TASK BRIEF: Give back an exact copy of the lines in the records below, from the line that has "160. Lyxose isomerase, EC" through the line that has "Genes: k141_629_172", and nothing besides.

Saved entries:
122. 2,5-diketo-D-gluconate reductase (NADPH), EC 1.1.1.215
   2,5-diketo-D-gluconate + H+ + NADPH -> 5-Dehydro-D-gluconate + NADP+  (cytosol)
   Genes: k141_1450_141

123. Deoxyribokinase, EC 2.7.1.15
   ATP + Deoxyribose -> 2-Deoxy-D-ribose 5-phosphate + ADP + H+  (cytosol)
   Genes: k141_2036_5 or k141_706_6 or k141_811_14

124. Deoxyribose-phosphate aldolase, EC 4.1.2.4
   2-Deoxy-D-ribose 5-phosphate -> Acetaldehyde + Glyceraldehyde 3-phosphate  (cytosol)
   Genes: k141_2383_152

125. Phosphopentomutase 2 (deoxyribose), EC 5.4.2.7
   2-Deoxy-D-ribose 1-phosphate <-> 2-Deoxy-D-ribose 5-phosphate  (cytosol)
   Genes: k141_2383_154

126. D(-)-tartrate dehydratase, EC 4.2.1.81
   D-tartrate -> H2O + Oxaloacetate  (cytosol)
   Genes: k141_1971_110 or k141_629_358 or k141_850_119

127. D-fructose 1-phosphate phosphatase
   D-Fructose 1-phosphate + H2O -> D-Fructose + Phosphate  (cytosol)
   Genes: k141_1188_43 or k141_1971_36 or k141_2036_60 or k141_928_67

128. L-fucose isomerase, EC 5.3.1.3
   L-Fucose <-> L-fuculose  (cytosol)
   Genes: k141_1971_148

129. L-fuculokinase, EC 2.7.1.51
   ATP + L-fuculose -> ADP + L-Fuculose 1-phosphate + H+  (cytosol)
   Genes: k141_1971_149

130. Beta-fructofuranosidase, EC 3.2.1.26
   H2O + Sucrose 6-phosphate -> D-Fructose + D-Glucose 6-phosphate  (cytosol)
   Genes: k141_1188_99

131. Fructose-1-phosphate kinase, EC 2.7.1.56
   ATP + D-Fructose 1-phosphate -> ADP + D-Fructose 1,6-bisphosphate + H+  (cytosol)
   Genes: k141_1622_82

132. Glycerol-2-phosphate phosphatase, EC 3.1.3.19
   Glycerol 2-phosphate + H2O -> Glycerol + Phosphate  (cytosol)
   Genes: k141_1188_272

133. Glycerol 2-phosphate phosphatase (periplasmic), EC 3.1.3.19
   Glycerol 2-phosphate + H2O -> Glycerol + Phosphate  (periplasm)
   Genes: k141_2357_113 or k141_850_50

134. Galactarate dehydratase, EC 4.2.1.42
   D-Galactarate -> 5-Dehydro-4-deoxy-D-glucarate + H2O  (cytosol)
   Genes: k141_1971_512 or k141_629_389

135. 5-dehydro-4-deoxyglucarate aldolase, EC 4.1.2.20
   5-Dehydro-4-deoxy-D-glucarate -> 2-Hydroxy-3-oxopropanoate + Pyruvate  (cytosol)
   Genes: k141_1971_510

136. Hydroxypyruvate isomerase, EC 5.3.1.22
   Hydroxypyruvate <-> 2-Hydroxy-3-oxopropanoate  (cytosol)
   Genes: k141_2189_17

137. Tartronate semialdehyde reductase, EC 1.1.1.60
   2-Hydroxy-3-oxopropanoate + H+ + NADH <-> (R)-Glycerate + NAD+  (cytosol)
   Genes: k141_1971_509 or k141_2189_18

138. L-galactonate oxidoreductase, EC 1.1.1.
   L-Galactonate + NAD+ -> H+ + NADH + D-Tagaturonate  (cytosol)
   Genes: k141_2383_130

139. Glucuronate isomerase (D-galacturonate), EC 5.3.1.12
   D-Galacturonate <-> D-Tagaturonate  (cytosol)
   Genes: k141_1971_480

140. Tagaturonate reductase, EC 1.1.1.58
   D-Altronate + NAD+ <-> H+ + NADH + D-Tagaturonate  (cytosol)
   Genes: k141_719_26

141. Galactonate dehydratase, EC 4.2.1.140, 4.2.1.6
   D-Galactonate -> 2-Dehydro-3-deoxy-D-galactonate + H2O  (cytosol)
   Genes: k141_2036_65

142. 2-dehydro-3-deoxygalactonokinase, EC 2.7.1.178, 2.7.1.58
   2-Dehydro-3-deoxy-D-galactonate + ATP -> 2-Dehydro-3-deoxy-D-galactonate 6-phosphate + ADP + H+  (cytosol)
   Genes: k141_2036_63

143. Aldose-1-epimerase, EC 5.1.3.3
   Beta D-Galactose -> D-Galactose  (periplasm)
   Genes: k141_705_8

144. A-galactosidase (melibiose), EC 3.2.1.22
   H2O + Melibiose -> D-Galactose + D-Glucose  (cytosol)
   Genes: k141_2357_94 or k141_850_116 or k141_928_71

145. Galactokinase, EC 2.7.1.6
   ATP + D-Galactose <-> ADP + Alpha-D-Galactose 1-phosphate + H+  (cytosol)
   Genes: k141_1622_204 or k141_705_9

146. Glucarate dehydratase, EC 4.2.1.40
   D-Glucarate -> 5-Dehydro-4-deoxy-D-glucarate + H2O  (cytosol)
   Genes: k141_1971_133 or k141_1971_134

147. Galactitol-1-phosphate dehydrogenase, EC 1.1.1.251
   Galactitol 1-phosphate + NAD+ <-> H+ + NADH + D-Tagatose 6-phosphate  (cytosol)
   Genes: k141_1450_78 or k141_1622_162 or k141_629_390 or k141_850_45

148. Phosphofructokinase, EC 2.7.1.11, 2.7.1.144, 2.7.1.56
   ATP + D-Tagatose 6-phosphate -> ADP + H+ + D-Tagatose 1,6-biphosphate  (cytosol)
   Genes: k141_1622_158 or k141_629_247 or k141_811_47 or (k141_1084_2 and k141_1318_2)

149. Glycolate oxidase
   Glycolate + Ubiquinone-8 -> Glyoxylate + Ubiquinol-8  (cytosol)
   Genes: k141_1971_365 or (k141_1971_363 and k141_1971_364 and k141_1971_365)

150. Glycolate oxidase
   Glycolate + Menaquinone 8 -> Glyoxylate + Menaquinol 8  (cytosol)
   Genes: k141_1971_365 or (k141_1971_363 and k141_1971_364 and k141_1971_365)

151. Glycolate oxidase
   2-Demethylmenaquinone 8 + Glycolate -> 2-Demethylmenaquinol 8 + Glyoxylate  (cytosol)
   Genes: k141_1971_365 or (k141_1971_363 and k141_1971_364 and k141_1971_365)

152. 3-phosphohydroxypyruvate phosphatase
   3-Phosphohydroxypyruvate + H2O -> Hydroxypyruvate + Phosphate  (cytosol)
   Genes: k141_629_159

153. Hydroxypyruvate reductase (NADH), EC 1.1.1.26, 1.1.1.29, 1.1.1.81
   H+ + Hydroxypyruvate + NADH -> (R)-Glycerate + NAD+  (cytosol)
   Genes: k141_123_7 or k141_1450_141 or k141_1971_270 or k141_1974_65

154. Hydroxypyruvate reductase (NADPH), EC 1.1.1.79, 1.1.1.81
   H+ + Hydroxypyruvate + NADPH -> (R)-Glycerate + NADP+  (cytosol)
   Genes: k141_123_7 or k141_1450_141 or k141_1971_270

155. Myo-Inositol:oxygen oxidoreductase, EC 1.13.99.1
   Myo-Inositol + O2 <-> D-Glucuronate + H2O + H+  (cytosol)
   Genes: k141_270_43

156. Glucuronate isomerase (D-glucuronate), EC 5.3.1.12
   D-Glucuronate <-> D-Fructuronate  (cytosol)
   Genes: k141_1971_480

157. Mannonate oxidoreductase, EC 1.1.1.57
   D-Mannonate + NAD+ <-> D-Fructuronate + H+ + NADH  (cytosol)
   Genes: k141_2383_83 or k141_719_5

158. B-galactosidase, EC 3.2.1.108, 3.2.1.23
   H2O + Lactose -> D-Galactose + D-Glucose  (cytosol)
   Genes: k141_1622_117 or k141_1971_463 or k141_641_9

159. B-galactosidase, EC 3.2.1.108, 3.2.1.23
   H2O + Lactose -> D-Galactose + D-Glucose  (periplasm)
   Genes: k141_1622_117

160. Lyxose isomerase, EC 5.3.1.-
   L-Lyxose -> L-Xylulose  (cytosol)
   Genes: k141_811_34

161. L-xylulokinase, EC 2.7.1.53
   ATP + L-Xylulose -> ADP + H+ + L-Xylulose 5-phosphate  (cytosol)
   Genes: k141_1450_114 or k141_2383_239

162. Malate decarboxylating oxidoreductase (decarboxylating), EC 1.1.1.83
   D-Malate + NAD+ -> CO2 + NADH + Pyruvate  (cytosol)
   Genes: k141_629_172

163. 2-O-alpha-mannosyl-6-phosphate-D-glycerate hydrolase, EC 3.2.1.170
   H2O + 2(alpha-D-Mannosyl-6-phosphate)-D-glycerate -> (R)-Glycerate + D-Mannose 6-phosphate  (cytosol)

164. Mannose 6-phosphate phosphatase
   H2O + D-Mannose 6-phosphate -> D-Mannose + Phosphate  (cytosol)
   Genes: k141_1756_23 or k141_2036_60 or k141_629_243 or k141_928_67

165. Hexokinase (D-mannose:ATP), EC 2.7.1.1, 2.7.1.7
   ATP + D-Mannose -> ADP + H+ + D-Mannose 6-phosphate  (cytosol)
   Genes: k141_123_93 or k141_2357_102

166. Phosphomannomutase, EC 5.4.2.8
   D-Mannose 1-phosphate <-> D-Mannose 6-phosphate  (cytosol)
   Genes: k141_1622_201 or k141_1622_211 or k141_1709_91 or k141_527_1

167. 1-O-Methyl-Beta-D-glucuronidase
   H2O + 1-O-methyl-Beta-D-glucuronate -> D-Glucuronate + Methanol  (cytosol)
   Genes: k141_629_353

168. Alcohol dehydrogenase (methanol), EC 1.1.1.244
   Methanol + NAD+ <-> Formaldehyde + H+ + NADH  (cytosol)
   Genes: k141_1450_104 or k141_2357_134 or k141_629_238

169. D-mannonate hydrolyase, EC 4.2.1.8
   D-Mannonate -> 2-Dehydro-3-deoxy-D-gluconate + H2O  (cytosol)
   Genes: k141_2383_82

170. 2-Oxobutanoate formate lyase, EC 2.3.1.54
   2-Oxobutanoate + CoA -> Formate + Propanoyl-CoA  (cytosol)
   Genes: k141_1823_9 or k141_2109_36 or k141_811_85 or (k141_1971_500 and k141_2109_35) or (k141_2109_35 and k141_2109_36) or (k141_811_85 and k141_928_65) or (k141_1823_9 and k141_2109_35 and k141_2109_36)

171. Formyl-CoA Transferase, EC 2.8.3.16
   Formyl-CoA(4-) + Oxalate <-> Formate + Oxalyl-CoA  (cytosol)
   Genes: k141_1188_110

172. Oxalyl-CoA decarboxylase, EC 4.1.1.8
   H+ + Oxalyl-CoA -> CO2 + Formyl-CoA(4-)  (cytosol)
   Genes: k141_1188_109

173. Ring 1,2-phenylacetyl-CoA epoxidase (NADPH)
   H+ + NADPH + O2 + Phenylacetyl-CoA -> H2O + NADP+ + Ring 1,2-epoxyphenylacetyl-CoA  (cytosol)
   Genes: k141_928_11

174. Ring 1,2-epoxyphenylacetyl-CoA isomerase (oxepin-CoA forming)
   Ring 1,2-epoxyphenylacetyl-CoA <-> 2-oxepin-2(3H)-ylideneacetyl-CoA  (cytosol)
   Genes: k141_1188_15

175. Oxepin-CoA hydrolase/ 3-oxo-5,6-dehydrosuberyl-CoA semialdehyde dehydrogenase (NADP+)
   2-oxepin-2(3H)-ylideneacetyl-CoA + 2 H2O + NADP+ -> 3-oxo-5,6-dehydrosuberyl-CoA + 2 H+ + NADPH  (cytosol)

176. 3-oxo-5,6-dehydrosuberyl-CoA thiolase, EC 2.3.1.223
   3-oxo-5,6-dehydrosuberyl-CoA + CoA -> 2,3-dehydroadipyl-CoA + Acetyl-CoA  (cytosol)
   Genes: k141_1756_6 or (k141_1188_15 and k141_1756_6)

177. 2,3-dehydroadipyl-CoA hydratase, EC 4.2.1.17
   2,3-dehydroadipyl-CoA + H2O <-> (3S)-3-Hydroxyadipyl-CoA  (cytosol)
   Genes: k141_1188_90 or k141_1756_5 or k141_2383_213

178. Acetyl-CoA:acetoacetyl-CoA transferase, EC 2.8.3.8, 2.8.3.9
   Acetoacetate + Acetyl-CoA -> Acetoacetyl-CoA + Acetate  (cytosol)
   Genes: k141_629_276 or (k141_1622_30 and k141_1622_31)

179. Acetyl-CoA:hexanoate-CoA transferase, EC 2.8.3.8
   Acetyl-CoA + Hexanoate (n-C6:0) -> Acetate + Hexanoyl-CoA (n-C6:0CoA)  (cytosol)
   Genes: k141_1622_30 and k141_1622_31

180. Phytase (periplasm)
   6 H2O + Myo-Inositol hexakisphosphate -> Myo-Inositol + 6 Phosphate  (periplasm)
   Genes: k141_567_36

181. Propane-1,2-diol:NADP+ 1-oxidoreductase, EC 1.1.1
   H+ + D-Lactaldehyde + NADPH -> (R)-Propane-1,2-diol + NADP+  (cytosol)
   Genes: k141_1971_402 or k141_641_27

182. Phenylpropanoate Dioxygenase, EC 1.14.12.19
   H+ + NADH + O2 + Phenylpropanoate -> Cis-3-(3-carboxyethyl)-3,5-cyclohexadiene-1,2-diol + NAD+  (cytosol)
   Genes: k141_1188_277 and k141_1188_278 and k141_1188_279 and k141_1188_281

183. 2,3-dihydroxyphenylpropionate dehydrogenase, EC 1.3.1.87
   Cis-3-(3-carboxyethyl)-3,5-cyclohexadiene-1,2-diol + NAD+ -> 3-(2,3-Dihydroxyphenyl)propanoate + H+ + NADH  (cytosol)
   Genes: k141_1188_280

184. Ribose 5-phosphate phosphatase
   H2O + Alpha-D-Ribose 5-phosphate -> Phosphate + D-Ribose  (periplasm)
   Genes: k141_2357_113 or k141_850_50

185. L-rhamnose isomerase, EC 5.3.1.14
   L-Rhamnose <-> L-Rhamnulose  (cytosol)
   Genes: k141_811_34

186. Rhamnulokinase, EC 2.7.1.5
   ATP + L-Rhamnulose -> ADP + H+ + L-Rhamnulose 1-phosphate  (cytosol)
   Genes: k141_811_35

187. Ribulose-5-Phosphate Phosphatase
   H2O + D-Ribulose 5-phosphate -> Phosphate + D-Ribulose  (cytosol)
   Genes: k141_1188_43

SOLUTION FOR THIS PROBLEM:
160. Lyxose isomerase, EC 5.3.1.-
   L-Lyxose -> L-Xylulose  (cytosol)
   Genes: k141_811_34

161. L-xylulokinase, EC 2.7.1.53
   ATP + L-Xylulose -> ADP + H+ + L-Xylulose 5-phosphate  (cytosol)
   Genes: k141_1450_114 or k141_2383_239

162. Malate decarboxylating oxidoreductase (decarboxylating), EC 1.1.1.83
   D-Malate + NAD+ -> CO2 + NADH + Pyruvate  (cytosol)
   Genes: k141_629_172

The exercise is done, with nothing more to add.